** Information provided follows **
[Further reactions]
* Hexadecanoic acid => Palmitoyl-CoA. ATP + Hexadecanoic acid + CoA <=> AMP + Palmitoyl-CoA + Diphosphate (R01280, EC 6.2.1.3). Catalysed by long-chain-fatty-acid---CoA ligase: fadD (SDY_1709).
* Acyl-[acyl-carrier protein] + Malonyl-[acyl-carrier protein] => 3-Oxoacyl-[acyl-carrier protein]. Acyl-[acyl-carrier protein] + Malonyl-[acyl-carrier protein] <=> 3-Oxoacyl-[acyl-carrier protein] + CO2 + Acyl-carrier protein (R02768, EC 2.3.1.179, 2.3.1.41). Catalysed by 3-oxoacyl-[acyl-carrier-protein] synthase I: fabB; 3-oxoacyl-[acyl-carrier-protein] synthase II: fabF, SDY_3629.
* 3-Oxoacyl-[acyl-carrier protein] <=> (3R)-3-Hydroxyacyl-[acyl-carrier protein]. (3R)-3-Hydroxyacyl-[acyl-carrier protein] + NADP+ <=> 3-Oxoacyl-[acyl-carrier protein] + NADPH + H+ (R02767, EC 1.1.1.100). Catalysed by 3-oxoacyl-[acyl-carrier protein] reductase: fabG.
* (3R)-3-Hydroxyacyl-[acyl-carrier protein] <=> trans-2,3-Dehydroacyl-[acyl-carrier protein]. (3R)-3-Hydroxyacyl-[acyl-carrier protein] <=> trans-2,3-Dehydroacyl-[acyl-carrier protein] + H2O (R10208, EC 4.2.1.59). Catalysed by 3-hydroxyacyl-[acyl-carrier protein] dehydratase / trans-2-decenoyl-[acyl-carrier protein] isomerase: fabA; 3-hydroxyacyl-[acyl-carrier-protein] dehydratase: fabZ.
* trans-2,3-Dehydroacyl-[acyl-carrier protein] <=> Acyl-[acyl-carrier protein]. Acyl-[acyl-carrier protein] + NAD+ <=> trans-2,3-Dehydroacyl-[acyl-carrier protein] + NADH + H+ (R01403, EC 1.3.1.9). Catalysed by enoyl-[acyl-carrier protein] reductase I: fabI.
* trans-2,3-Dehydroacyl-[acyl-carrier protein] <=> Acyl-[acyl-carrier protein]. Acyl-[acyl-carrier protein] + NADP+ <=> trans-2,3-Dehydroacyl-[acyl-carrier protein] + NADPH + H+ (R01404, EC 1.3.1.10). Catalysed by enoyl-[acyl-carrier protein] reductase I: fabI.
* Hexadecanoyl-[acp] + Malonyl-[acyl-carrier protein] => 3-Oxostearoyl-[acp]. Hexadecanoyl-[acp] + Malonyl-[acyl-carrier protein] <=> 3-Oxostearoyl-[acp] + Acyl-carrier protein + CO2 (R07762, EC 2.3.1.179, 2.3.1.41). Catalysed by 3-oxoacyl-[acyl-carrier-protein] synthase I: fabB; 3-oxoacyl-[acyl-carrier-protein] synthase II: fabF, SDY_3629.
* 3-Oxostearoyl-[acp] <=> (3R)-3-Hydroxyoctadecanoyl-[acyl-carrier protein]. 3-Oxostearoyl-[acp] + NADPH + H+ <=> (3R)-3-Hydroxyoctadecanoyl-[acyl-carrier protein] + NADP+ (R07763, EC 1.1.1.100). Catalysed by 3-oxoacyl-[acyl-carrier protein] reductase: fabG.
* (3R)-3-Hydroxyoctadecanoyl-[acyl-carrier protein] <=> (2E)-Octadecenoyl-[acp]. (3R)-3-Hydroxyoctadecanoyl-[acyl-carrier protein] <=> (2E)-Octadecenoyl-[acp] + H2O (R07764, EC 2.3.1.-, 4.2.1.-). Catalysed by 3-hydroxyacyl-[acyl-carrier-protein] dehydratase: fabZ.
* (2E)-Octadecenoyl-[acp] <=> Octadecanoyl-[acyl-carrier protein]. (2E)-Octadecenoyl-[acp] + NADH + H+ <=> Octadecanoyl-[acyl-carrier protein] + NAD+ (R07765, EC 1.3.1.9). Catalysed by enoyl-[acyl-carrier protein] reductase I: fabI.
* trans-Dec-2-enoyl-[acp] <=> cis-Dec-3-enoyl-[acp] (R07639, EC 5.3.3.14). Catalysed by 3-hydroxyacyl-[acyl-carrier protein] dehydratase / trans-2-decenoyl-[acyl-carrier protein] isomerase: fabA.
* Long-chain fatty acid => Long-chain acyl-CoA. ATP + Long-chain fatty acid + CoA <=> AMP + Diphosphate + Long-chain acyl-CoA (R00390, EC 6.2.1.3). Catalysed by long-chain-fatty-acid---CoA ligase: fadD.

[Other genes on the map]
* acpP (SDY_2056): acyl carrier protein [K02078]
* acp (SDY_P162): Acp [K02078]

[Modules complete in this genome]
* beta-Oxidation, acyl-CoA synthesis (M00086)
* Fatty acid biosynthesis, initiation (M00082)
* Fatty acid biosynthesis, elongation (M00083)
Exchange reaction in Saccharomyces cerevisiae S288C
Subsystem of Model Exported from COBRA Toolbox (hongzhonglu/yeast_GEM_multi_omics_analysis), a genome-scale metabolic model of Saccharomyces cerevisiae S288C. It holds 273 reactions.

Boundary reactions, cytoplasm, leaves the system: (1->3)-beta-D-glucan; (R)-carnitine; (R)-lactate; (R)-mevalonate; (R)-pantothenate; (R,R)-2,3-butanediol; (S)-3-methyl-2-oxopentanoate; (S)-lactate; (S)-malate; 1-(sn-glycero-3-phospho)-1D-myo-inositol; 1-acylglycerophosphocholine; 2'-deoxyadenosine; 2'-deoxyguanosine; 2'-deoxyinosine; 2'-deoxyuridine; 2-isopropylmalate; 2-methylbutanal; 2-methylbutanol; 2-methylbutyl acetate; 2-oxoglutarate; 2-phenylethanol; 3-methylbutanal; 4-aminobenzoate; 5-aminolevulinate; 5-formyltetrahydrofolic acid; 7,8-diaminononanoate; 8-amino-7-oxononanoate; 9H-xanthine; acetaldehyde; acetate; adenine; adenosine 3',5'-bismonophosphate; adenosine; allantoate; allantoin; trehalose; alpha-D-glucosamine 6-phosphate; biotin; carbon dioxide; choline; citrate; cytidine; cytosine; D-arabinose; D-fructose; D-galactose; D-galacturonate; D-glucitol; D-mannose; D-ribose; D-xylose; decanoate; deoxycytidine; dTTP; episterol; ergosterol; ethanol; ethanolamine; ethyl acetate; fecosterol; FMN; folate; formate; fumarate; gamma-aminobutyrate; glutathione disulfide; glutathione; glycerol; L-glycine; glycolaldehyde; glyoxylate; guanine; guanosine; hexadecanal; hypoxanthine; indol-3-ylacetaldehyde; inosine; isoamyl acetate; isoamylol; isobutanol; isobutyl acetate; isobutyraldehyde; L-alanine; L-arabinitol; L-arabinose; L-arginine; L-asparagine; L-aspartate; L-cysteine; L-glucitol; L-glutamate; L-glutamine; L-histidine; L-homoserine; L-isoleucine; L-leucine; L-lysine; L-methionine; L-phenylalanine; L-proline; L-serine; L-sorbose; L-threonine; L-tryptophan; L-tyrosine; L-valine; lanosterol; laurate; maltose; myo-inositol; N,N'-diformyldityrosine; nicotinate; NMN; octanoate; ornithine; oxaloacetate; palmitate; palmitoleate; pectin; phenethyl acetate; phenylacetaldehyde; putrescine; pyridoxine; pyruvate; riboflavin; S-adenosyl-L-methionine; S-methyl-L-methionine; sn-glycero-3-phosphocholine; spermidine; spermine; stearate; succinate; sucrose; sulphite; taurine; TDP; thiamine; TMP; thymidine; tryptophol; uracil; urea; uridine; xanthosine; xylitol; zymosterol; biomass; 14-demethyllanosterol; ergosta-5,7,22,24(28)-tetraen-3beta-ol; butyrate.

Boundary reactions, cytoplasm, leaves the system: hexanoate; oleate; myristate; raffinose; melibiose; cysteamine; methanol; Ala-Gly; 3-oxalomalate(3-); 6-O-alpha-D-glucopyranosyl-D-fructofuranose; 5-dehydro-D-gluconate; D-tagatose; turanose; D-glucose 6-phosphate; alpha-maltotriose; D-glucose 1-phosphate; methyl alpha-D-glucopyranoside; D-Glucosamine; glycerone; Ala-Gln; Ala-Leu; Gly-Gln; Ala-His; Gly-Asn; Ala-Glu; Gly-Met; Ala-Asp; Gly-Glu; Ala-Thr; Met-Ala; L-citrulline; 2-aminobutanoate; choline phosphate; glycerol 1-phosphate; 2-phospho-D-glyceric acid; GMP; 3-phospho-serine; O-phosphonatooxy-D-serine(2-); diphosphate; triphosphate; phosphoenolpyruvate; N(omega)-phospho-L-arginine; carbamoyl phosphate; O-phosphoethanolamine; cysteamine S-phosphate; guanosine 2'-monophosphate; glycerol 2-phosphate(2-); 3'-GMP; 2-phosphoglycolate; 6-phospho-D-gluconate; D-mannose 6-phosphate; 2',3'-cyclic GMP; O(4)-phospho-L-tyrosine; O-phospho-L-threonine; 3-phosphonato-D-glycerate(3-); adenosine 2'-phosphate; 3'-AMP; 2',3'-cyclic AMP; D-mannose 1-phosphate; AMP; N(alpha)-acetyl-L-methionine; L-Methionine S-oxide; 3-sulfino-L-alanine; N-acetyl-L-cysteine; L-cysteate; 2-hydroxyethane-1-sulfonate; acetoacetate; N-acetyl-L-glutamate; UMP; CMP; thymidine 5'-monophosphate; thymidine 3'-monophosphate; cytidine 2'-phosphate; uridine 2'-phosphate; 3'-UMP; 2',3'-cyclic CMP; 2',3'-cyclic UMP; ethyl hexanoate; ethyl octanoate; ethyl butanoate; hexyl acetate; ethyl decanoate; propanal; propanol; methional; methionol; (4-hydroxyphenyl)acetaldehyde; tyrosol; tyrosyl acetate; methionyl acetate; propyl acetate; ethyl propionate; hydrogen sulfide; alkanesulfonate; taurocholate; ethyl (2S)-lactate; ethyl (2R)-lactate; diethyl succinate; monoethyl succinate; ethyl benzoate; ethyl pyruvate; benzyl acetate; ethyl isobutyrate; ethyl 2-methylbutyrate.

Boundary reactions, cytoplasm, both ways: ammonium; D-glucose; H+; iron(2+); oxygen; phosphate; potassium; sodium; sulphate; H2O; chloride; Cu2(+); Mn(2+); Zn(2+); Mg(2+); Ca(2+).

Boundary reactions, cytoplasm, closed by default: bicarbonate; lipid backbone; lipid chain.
** End of Information provided **
Instructions for the task - Give back the opening line of the records above and every line after it, up to and including the one with "NADP+ <=> trans-2,3-Dehydroacyl-[acyl-carrier", unchanged.

Answer box -
[Further reactions]
* Hexadecanoic acid => Palmitoyl-CoA. ATP + Hexadecanoic acid + CoA <=> AMP + Palmitoyl-CoA + Diphosphate (R01280, EC 6.2.1.3). Catalysed by long-chain-fatty-acid---CoA ligase: fadD (SDY_1709).
* Acyl-[acyl-carrier protein] + Malonyl-[acyl-carrier protein] => 3-Oxoacyl-[acyl-carrier protein]. Acyl-[acyl-carrier protein] + Malonyl-[acyl-carrier protein] <=> 3-Oxoacyl-[acyl-carrier protein] + CO2 + Acyl-carrier protein (R02768, EC 2.3.1.179, 2.3.1.41). Catalysed by 3-oxoacyl-[acyl-carrier-protein] synthase I: fabB; 3-oxoacyl-[acyl-carrier-protein] synthase II: fabF, SDY_3629.
* 3-Oxoacyl-[acyl-carrier protein] <=> (3R)-3-Hydroxyacyl-[acyl-carrier protein]. (3R)-3-Hydroxyacyl-[acyl-carrier protein] + NADP+ <=> 3-Oxoacyl-[acyl-carrier protein] + NADPH + H+ (R02767, EC 1.1.1.100). Catalysed by 3-oxoacyl-[acyl-carrier protein] reductase: fabG.
* (3R)-3-Hydroxyacyl-[acyl-carrier protein] <=> trans-2,3-Dehydroacyl-[acyl-carrier protein]. (3R)-3-Hydroxyacyl-[acyl-carrier protein] <=> trans-2,3-Dehydroacyl-[acyl-carrier protein] + H2O (R10208, EC 4.2.1.59). Catalysed by 3-hydroxyacyl-[acyl-carrier protein] dehydratase / trans-2-decenoyl-[acyl-carrier protein] isomerase: fabA; 3-hydroxyacyl-[acyl-carrier-protein] dehydratase: fabZ.
* trans-2,3-Dehydroacyl-[acyl-carrier protein] <=> Acyl-[acyl-carrier protein]. Acyl-[acyl-carrier protein] + NAD+ <=> trans-2,3-Dehydroacyl-[acyl-carrier protein] + NADH + H+ (R01403, EC 1.3.1.9). Catalysed by enoyl-[acyl-carrier protein] reductase I: fabI.
* trans-2,3-Dehydroacyl-[acyl-carrier protein] <=> Acyl-[acyl-carrier protein]. Acyl-[acyl-carrier protein] + NADP+ <=> trans-2,3-Dehydroacyl-[acyl-carrier protein] + NADPH + H+ (R01404, EC 1.3.1.10). Catalysed by enoyl-[acyl-carrier protein] reductase I: fabI.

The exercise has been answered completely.